Il est important de rappeler que l’utilisation du plastique dans la restauration scolaire entraîne la migration de perturbateurs endocriniens et autres substances indésirables dans l’alimentation, avec pour conséquence le risque de développer des pathologies telles que des cancers et des maladies chroniques (diabète, obésité, troubles respiratoires, …) qui sont des facteurs de risque aggravants du Covid-19. Deux scientifiques américains mettent en avant dans un article de la revue Environmental Health News le lien entre l’exposition aux perturbateurs endocriniens et les maladies aggravant la sensibilité au Covid-19, et préconisent d’agir « pour empêcher les produits chimiques de porter atteinte à notre santé, notre vitalité et notre résistance » (voir également les articles de WECF France et Futura Santé).
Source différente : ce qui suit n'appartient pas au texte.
L-proline biosynthesis in Adlercreutzia hattorii

Class: Amino-acid biosynthesis. Proteins placed by automatic annotation (unreviewed entries).

Sub-pathway: L-glutamate 5-semialdehyde from L-glutamate
Step 1 of 2: glutamate 5-kinase (EC 2.7.2.11). Genes: proB (ADCFC_09580, A0A6F8SLG7)
  L-glutamate + ATP = L-glutamyl 5-phosphate + ADP [RHEA:14877]
Step 2 of 2: glutamate-5-semialdehyde dehydrogenase (EC 1.2.1.41). Genes: proA (ADCFC_09590, A0A6F8SKR8)
  L-glutamate 5-semialdehyde + phosphate + NADP(+) = L-glutamyl 5-phosphate + NADPH + H(+) [RHEA:19541]

Sub-pathway: L-proline from L-glutamate 5-semialdehyde
Step 1 of 1: pyrroline-5-carboxylate reductase (EC 1.5.1.2). Genes: proC (ADCFC_00370, A0A6F8SGZ1)
  L-proline + NAD(+) = (S)-1-pyrroline-5-carboxylate + NADH + 2 H(+) [RHEA:14105]
  L-proline + NADP(+) = (S)-1-pyrroline-5-carboxylate + NADPH + 2 H(+) [RHEA:14109]
L-proline biosynthesis in Methanococcoides vulcani

Class: Amino-acid biosynthesis. Proteins placed by automatic annotation (unreviewed entries).

Sub-pathway: L-glutamate 5-semialdehyde from L-glutamate
Step 1 of 2: glutamate 5-kinase (EC 2.7.2.11). Genes: proB (SAMN04488587_2095, A0A1I0BDB1)
  L-glutamate + ATP = L-glutamyl 5-phosphate + ADP [RHEA:14877]
Step 2 of 2: glutamate-5-semialdehyde dehydrogenase (EC 1.2.1.41). Genes: proA (SAMN04488587_2096, A0A1I0BDH3)
  L-glutamate 5-semialdehyde + phosphate + NADP(+) = L-glutamyl 5-phosphate + NADPH + H(+) [RHEA:19541]

Sub-pathway: L-proline from L-glutamate 5-semialdehyde
Step 1 of 1: pyrroline-5-carboxylate reductase (EC 1.5.1.2). Genes: proC (SAMN04488587_0980, A0A1H9ZAU1)
  L-proline + NADP(+) = (S)-1-pyrroline-5-carboxylate + NADPH + 2 H(+) [RHEA:14109]
  L-proline + NAD(+) = (S)-1-pyrroline-5-carboxylate + NADH + 2 H(+) [RHEA:14105]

Que retiendrons-nous de cette pandémie mondiale ?

Face à ce virus, deux secteurs essentiels à notre survie n’ont pas cessé de fonctionner : la santé et l’alimentation. Ces deux secteurs sont intimement liés. Une alimentation saine et durable, non exposée aux perturbateurs endocriniens, est nécessaire afin d’éviter le développement de maladies dont nous constatons aujourd’hui leurs effets aggravants pour la population touchée par le Covid-19.

Le principe de précaution est plus que jamais d’actualité.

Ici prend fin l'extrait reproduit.